Wednesday of Trinity 8 – Luke 18:15-30

Wednesday of Trinity 8 – Luke 18:15-30 August 4, 2015

Jesus and ChildrenLuke 18:15-30

This morning I feel as if I am at a Chinese food buffet but have been told I may only eat from one dish.  I love the 1928 Prayer Book lectionary because the Daily Bread offering is just right to feed me.  And yet this morning there are 3 sections (pericopes) – and they are all delicious and nourishing!

It is the father – and child – in me that feels compelled to meditate on verses 15-17.  What a delightful picture these verses present of our Lord!  Most of the time Jesus spends around adults, though a surprising amount of this adult time is spent around sinners.  But why wouldn’t Jesus love children?!  He’s not one of those unmarried men who don’t feel comfortable around children, and what’s more amazing to His disciples is that far from seeing children as a bother or intrusion, He sees them as a picture of His disciples.  Only the disciples can’t see this (Jesus loves irony.)

There are a lot of things we adults can learn from children.  We learn, for example, that they are often dirty, unruly, uncivilized, tempestuous and almost always loud.  Whether trying to hear what the Master is saying or just trying to catch their breath from the hard life of a disciple, the disciples don’t want to have to put up with children.

Surrounded by 6 of my own children, as well as others, sometimes I don’t either.  But several things about Jesus amaze me here.  One of these is that, despite the fact that Jesus often went without enough sleep, wore Himself out by preaching and healing, and sometimes was so hemmed in by the crowd that He couldn’t eat, He doesn’t tell the kids to scram.

The fact is these aren’t just any kids: they’re infants.  They are the smallest of humans, the ones who cannot even understand who Jesus is – and they are the ones that He tells the disciples to bring to Him.

We all know that our culture doesn’t treasure children the way we should, but sometimes the Church is guilty of this as well.  We don’t baptize our infants or children because they couldn’t possibly understand what is happening to them.  We don’t let them in the worship service because they might distract us adults, and when they get older we think the best place for them is by themselves in a youth group, safely away from the adults.
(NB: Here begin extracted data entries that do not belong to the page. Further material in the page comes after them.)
Organism: Homo sapiens
Source: Harmonizome dataset Pathway Commons Protein-Protein Interactions
Set type: interacting protein
Association: protein-protein associations from low-throughput or high-throughput protein-protein interaction data
Measurement: association by data aggregation

Genes (1169):
RIOK1, CSK, RFC5, EIF2D, ADGRV1, YLPM1, PTP4A3, INPPL1, TRIP12, SRP68, SRSF7, AP3B1, EHD4, TLN2, CSNK1E, S100A7, KIF11, RPL32, TMEM33, HIP1, TYMS, APBB1IP, ARFGEF2, PES1, RAVER1,
SUGP2, EIF3H, CAPN1, HMGB2, POLR3D, MAP2K4, TAF5L, HIRA, STAG2, GOLGB1, EIF3A, GTPBP1, ENKD1, RPS21, U2AF1, SAR1B, SNW1, FERMT1, RPL24, PTBP3, RFC3, EIF3M, VASP, LIMS1, VTA1,
ATM, HSD17B10, EWSR1, PSMD3, DYNLL2, TRAP1, INTS8, TUBGCP2, BYSL, GSTK1, CDK9, EBNA1BP2, EIF3K, ATP5ME, HSPA8, RFX5, PRKDC, SMC1A, TAF1, SRSF11, PCNT, H1-10, CDK17, LRRFIP2, AKR7A2,
ACTR1A, SF3A3, RBM15, KTI12, USO1, DBN1, BBS9, HBE1, PSMB2, RCC2, MCM2, NFKB2, GTPBP4, PTPN11, MYL6, MED4, SMARCC1, NONO, NELFB, SNRNP70, PRDX2, OPTN, CSNK2A2, DNMT1, PCM1,
CLP1, CDK1, METTL13, ACTL6A, BLVRB, PIK3R4, RPS4X, PSMD12, TOMM34, SRP14, SRSF9, HBG2, PCF11, PSMA4, RAB35, HDAC1, WDR36, PBRM1, TOP2A, RPSA, FAF1, GSK3B, TCF20, DDX3X, MBD3,
SMC4, EIF2S1, ACAT1, POLR1C, RPS2, CCDC77, GOLGA7, SRSF2, EXOC5, CBL, INTS6, BABAM1, BUB3, MYH2, DTYMK, SNX2, DHX8, INTS13, EHD1, DOCK1, RPS6KB2, RPL5, MTREX, RB1CC1, BRIX1,
PHB1, VIPAS39, IGF2BP1, HNRNPA0, TUBA4A, PKN2, SF3A1, DDX23, MRPL43, ZMAT5, HAUS7, RPL11, CDC23, PLEC, DNAJA1, TUFM, GTF2I, PCBP1, CTNNB1, GTF3C5, YWHAH, CPSF1, WRNIP1, TRIM21, EXOSC6,
SCAF8, RAC1, MKNK1, SMN2, HDAC2, FYTTD1, TNFAIP2, IARS1, PAFAH1B3, DEPDC7, NDUFS1, ELF2, TRIP13, UCK2, MRPS23, MACF1, ALYREF, PELP1, RPL23, HNRNPA3, PLRG1, WDR33, DYNC1H1, CCT3, CAND1,
YBX1, SMC2, PPM1D, SEC31A, LRRC40, TTK, ZBTB7C, MED16, KLHL40, PSMC5, IPO9, AK2, ORC3, LRRC1, CHMP2A, SPTBN1, G3BP2, KRT8, SACK1D, UBE2M, RPL17, SNRNP48, LMNA, IGHG1, PAICS,
DDX47, FASN, PWP1, HSP90AB1, KIDINS220, STAT5B, SHOC2, PSMD2, AP1B1, G3BP1, EIF3C, MTA2, SMARCA5, HTATSF1, DYNC1LI2, RFX1, TUBB3, RANBP1, SRP72, MORF4L1, FUBP3, ERCC1, ACTB, UBN1, CORO1C,
RNF130, PTBP1, NCAPH, HNRNPL, LDLRAP1, RPL18A, TUBGCP4, EIF4E, RPS18, RNF17, KPNB1, QARS, NUP210, BTAF1, MYO15B, POLDIP3, HNRNPH3, BLM, MARK2, EEF1D, MAP4, DHX15, ANKRD17, NUP214, TUBG1,
GRIA4, IPO7, SEC31B, TPX2, VAPA, EXOC7, XPO1, AHNAK, IQGAP3, TXN, H1-4, HSP90AA1, AP2S1, EIF2S2, AKAP8, NAA15, H2BC13, HSPA6, HBG1, MAPRE1, ACTN4, ARFIP1, CLASP1, PPFIA1, PPIH,
MORF4L2, SARS1, ANXA11, COPS6, TUBB, MAGEE2, GSTP1, PRMT5, EIF4B, PCBP2, RPN1, PUM1, BID, GEMIN6, BCAS2, ATAD3A, CDC16, STON2, YARS1, FBL, HSPE1, SACS, CDK3, DNAJC13, SLC25A5,
CAPG, PMVK, RPS3, MAP2K3, DDX21, CTSH, BRD4, DDX41, PRPF3, ERLIN1, COPA, NFIC, DIAPH3, CCT6A, RPL15, LSM3, EEF2, PPID, WAPL, CROCC, CDKN2AIP, ARF5, ENAH, CPSF3, EIF4A1,
ARAP1, SUGT1, PFKM, LARS1, ACTC1, ARHGEF1, DOCK5, SRRM2, CFL1, PNP, RPL13, SND1, ANLN, BZW2, FAM110B, RBBP7, NCOR2, GTF2B, FLNB, SPEN, AFDN, COPB1, MYH9, RARS1, SRRM1,
MACROH2A1, SNRNP200, ARID1A, SDHB, RPL7, PPP1CB, MACROD1, XPO6, TOX4, FLOT1, COPG2, PFDN2, EXOC2, SPTAN1, OTUD4, NR2C2, RNPC3, PIK3R2, RAC2, RPL6, COPB2, RACGAP1, DECR1, CCT7, NSF,
RBM10, ASCC3, RPS15A, GNAI3, CHCHD3, IGF2R, UMPS, LAS1L, ILK, SUMO1, SNRPE, EIF3F, MED12L, VCAM1, TUBA3E, EXOC4, RPS27, HMGA1, FN1, GULP1, RPS28, MAD1L1, CAPZA1, SRSF4, RPL19,
TAF12, H3-4, PSMC2, IST1, VPS33B, NCOR1, PKP3, RBM45, TRUB1, MAP7, IPO5, CNOT10, NOP56, UBL5, TENT4A, RPS23, PRPF19, DCTN1, CHD4, DDX5, VIM, EPPK1, DDOST, MATR3, HIP1R,
PURA, TAGLN2, PRCC, HSPD1, KRT2, NUP93, ANP32B, PSMC4, YY1, HELLS, SF3B1, SMARCE1, GCN1, NAA38, MDN1, PARVA, UBR4, RBMS1, HBS1L, ETF1, TTC9C, IGF2BP2, SNRPA, ARPC5, HBZ,
FUS, RBM7, SIN3A, PHGDH, CAPZB, C1QTNF9, THOC1, IMMT, CSNK1D, CDC42EP1, CDC5L, SRSF1, PARVB, SRP9, MYO18A, RPL36, FKBP4, RPA2, HEATR1, TMPO, EPN1, TRIM33, PRP4K, NCBP1, BCL7C,
ABCE1, RPL38, ROCK2, PLK1, RBM3, CELF2, RAB10, PABPC4, PSMD9, TBL1XR1, PHF5A, PGAM5, SSRP1, CCT4, LMNB1, ETV6, NSUN5, XPO5, NDUFS3, CNOT1, PRPF8, GNB3, PDHA1, CSNK1A1, VPS51,
THOC2, MVP, ANXA7, PRPF6, USP10, NCAPD2, CCNT1, RPS24, HSPA12A, PAXIP1, RPS20, GSDME, YBX3, VPS35, RPLP0, CDC27, RPL4, GTF3C2, UBE2S, RPL8, SACK1H, EEF1B2, ITPK1, PPA1, PRPF40A,
RAB7A, KRT16, CPSF2, CHEK1, CDC14A, MSH2, FANCI, ZC3HC1, KHSRP, DNM2, PELO, COPS5, STK24, CHERP, SNRPB2, EHMT1, SFPQ, DDX18, NACA, CTNND1, CSTF3, CLTC, LRRC47, NARF, DPF2,
RBM4, PFN1, NAT10, THAP1, XRN2, PSMA1, VDAC1, WIZ, UCHL5, ACP1, PSMA7, POLE, SMARCAD1, PSMD13, CHD7, SMARCC2, NUP188, YWHAE, BOLA2, YWHAB, TBC1D15, RALY, MAP2K7, VCP, UPF2,
BANF1, PRMT1, NQO1, KDM1A, DYNC1LI1, CARD10, MTHFD1, GPS2, EIF3B, TANC2, NIPBL, RAP2B, AFG2B, GART, XRCC5, GP1BB, CTSD, UBE2Q1, VPS36, EIF3E, GTF3C4, CDC20, PUF60, HDLBP, PRDX1,
VPS33A, ACTR2, POLR2E, NR2F2, PIN1, CACYBP, SFI1, PPP1CC, H4C6, PPT1, EIF3J, SRP54, SF3B2, RNF2, LYPLA2, CWC15, YTHDC2, KIF27, EIF4E2, RBMX, CPNE3, ANAPC2, SMC3, SNRPD1, FHOD1,
TARDBP, EIF4G3, ILF2, PRRC2C, WDR5, NDC80, DDX39A, EIF3G, RPL22, GAPDH, OLA1, DCUN1D1, RPS7, TCERG1, HSPA1B, PPP1CA, SHROOM3, RPS14, BRD2, YWHAZ, HNRNPR, RAP1B, MAGEA6, AXIN1, FERMT3,
DDX6, ORC2, MAP2K2, RPL13A, CDC73, CNOT12, MTA3, PPP2R1B, THRAP3, SEPTIN9, KHDRBS1, NUP37, EPS15L1, DARS1, RPS11, PI4KA, KRT6A, FANCD2, NUDC, DIDO1, CBX3, GIPC1, NUDT21, NUP107, U2SURP,
GALK1, NKX1-1, UPF1, HK2, RPL23A, NACC1, EIF4A2, GANAB, HNRNPAB, CIRBP, RCC1, MRTO4, EIF3I, LENG9, GATAD2B, ACO2, DDX17, RPS26, HNRNPC, STAB1, HSPB1, OXSR1, LUC7L2, TLN1, HSPA9,
DDX1, KPNA1, DDX39B, RPL10, IQCB1, ANKHD1, APRT, SYMPK, SLC2A1, ATP5F1B, RPL7A, LDHA, VDAC2, PDLIM7, SETX, VAMP8, CRKL, TUBB4B, SRI, UTP18, RUVBL2, TAOK1, HNRNPA1, ERCC6L, PUM2,
RAD50, RPS9, CNOT3, NUF2, YTHDF2, ATP5F1A, SMARCD1, FSCN1, UBAP2L, AQR, DHX16, GNAS, FARSB, SMARCA2, ARHGEF2, GATAD2A, PCMT1, TTLL12, RPL21, CHMP4B, HLTF, PAK1, NF1, FLNA, KMT2D,
NUCLEOLIN, API5, ADNP, SCRIB, KIFBP, CYCS, WDR18, TAF9, DCTN2, RFC2, TUBA1C, KPNA2, SYK, MCM5, TRRAP, BZW1, STAT3, RPL26, U2AF2, DNAJC7, EEF1A1, LGALS1, ZNF638, ALDOA, SEC23B,
SEH1L, GEMIN4, RPS6KA4, RPL31, DHX30, DDX19B, BRD7, ARHGEF17, CSE1L, DRG1, FIP1L1, HUWE1, TEX15, SRSF6, RANBP2, NUP153, EIF5, LONP1, TUBGCP3, MED12, UBA5, KRT19, CAPNS1, EPS15, CAMSAP2,
CTNNA1, PDCD6IP, SKIL, TMTC2, PSMD11, PTGES3, RBBP5, HSD17B4, CAD, GCA, MAGED2, ERAL1, SF3B3, XRCC6, CKAP5, BAZ1A, RAD21, CCAR1, KANSL1, DSP, AARS1, DNM1L, EIF2B4, HSPA5, MEMO1,
EXOC1, ADAMTSL4, MPP2, HNRNPDL, BRD8, NCAPG, GSPT1, EPB41L3, EIF3L, CCT5, NIBAN2, COASY, TMOD3, USP24, RPL18, RBM39, LMO7, ATP5F1C, DIAPH1, RBM14, TARS1, ARF4, SNRPD2, STMN1, CHD3,
PCMTD2, MBNL1, LRPPRC, SLIRP, PSME3, RBBP4, RPS3A, USP39, INTS1, ITGA4, EDC4, HSP90B1, MAP2, LRWD1, CAPRIN1, ZNF326, SCYL2, SDCBP, ABCF3, RACK1, SUPT16H, LARP1, POGZ, SYNCRIP, STIP1,
CPSF7, NBN, RPL30, LRRC59, CHD1L, STOM, ATXN2L, HBA2, ERI2, HMMR, FLII, TIAL1, RPS13, EIF4A3, TFAM, TNPO1, RRP36, EIF4H, RPL10A, SNRPF, SQSTM1, SRP19, SNAPC4, KIF4A, TCP1,
XPC, RNF32-DT, INTS12, RPL3, ELAVL1, PPP2R1A, KRT9, RPS5, PSMC1, HIC2, PABPC1, PPIL1, IQGAP1, SART1, ECT2, SSUH2, FUBP1, HNRNPF, BACH1, MIF, POLD1, AP2A1, PDCD6, PDCD7, SENP3,
SEPTIN7, RBM17, UBL4A, ADGRB1, HNRNPUL1, ALDH18A1, ATR, SMARCA4, ZYX, ILF3, PTPN23, NRG1, KIF2C, DMAP1, EIF2S3, HP1BP3, SDHA, TRIM28, AURKA, CCT2, PRKAG1, CCNB1, RAN, TPR, COPS3,
RPS25, EPS8L2, PYCR1, SRSF5, EEFSEC, CLIC1, NOL8, EPRS1, NUP155, CASP3, TSG101, CNBP, SNUPN, NDUFA2, PSMC6, EIF5B, PAK4, BUB1B, ITSN2, MELK, SF1, NSUN2, CELF1, RSL1D1, HNRNPK,
SF3B4, TWF1, DOCK8, S100A8, TAF15, APC, FRG1, SUMO2, SHC1, CAMSAP3, GLRX3, ELP1, CCT8, SNX12, SREK1, SART3, SUPV3L1, ABCF1, AFG2A, YEATS4, HNRNPD, VCL, PICALM, INTS3, PSMB1,
ANXA1, CD2AP, CUL1, MCM7, POLR3E, SMCHD1, MLH1, DDX19A, ESYT1, TOP1, BCLAF1, PFKP, NOLC1, SRM, CDK12, RUVBL1, MCM4, PIMREG, SEC23A, COPG1, HERC1, RAE1, RAD18, SNRNP40, EXOC3,
LYPLA1, UBE2NL, EXOSC10, ARPC3, CLTA, DDB1, CLINT1, GTF3C1, SCN3A, ACSM3, CHD8, EMD, RPA1, MSH6, ANAPC1, DDX46, CTTN, VARS1, MRPL19, RXRB, STAG1, HNRNPM, PSMC3, RING1, IK,
MAGOH, GRB2, CLASP2, PDCD10, ATRX, LAGE3, SEC24C, BUB1, CPSF4, VRK1, DDX42, SNRPA1, CIAO1, AURKB, RPS6, RFC4, EIF3D, NAPA, DOCK2, ARGLU1, SNX3, PTBP2, GNA14, RANGAP1, MYBBP1A,
CSNK2B, PRRC2A, MLKL, DAZAP1, MRE11, NR2F6, PNN, USP48, SNRPD3, UBE2N, XIRP1, APOE, RPL35, FLNC, DHX9, MAPK1, NTPCR, RPL12, ESD, EIF4G1, HNRNPU, MARS1, ACTR3, HNRNPA2B1, TUBB1,
RTCB, ARL2, PFKL, PPIA, RPS19, PRDX6, FEN1, PSMD1, CSNK2A1, PARP1, KNL1, UNC45A, PABPN1, SF3A2, KIF21A, ITGA5, GNB1L, PSTPIP2, POLR2A, OGT, HNRNPH1, TRMT1L, PARP4, RCOR1, GTF3C3,
NPM1, RIF1, NELFCD, SMARCB1, SRSF3, EFTUD2, GMPS, ARCN1, AIMP2, PHB2, AP2M1, SCAP, TUBB6, HADHA, YES1, QKI, UBC, ANAPC7, ACIN1

Gene list: EIF4G2
eukaryotic translation initiation factor 4 gamma, 2. Translation initiation is mediated by specific recognition of the cap structure by eukaryotic translation initiation factor 4F (eIF4F), which is a cap binding protein complex that consists of three subunits: eIF4A, eIF4E and eIF4G. The protein encoded by this gene shares similarity with the C-terminal region of eIF4G that contains the binding sites for eIF4A and eIF3; eIF4G, in addition, contains a binding site for eIF4E at the N-terminus. Unlike eIF4G, which supports cap-dependent and independent translation, this gene product functions as a general repressor of translation by forming translationally inactive complexes. In vitro and in vivo studies indicate that translation of this mRNA initiates exclusively at a non-AUG (GUG) codon. Alternatively spliced transcript variants encoding different isoforms of this gene have been described. [provided by RefSeq, Jul 2008] (NCBI Entrez Gene Database, 1982)
Link: http://www.ncbi.nlm.nih.gov/gene/1982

Jesus thought and acted differently.  He rebuked His disciples for not bringing the infants to Him.  Even more, He said that of such is the kingdom of heaven.  He was right, of course, because entrance into the kingdom of heaven is not by the will of man but by the will of God.  We who were dead in our sins could not love God first, so He initiated a relationship through love and elected us.  It’s not what we do that is most important: it’s what God says and does.  And Jesus says that infants belong in His kingdom, just as they did in the Old Covenant.  It would be amazing if God allowed infants in His kingdom in the Old, inferior, Covenant, and then suddenly turned Scrooge and barred them from His kingdom in the New and perfect Covenant.

The final startling revelation is not only that infants belong in God’s kingdom: it’s that we are to be like those infants.  Just as we can’t literally be born again and get inside our mother’s wombs (for which mothers everywhere are eternally grateful), we can’t literally be made infants again.  But we can understand that we should enter God’s kingdom as infants do.  That means that we understand that it is God who brings us into His covenant: it is not something we can do for ourselves.  It means that we are always to be aware of how helpless and humble we are before God Almighty.

And it means that even though we, like kids, are often dirty, unruly, uncivilized, tempestuous, and loud, that God desires us to come to Him.  We come, in spite of all of this, because like children who instinctively trust the adults around them we should instinctively trust the only one we can perfectly trust.  We come, because there is a trustworthy, loving Person who has called us to Himself.  Like children, too, we usually need others, more mature than us, to lead us to Jesus, the lover of children.

So come as a child to Jesus, the lover of children.  Come before Him as a child, for of such is the kingdom of heaven.

Point for Meditation: 

  1. What would it mean for me to come to God like a little child? How might I do this today?
  2. How might I be more accepting of children in the church and even actively help to disciple these little ones?

Resolution/Prayer:  Lord, thank you for allowing me, a mere child before You, to come to You.  Thank you that despite my ignorance, helplessness, and unruliness, that you still bid me to come.  Help me, Lord, to come to you today as a child, not thinking about myself, but simply trusting in You.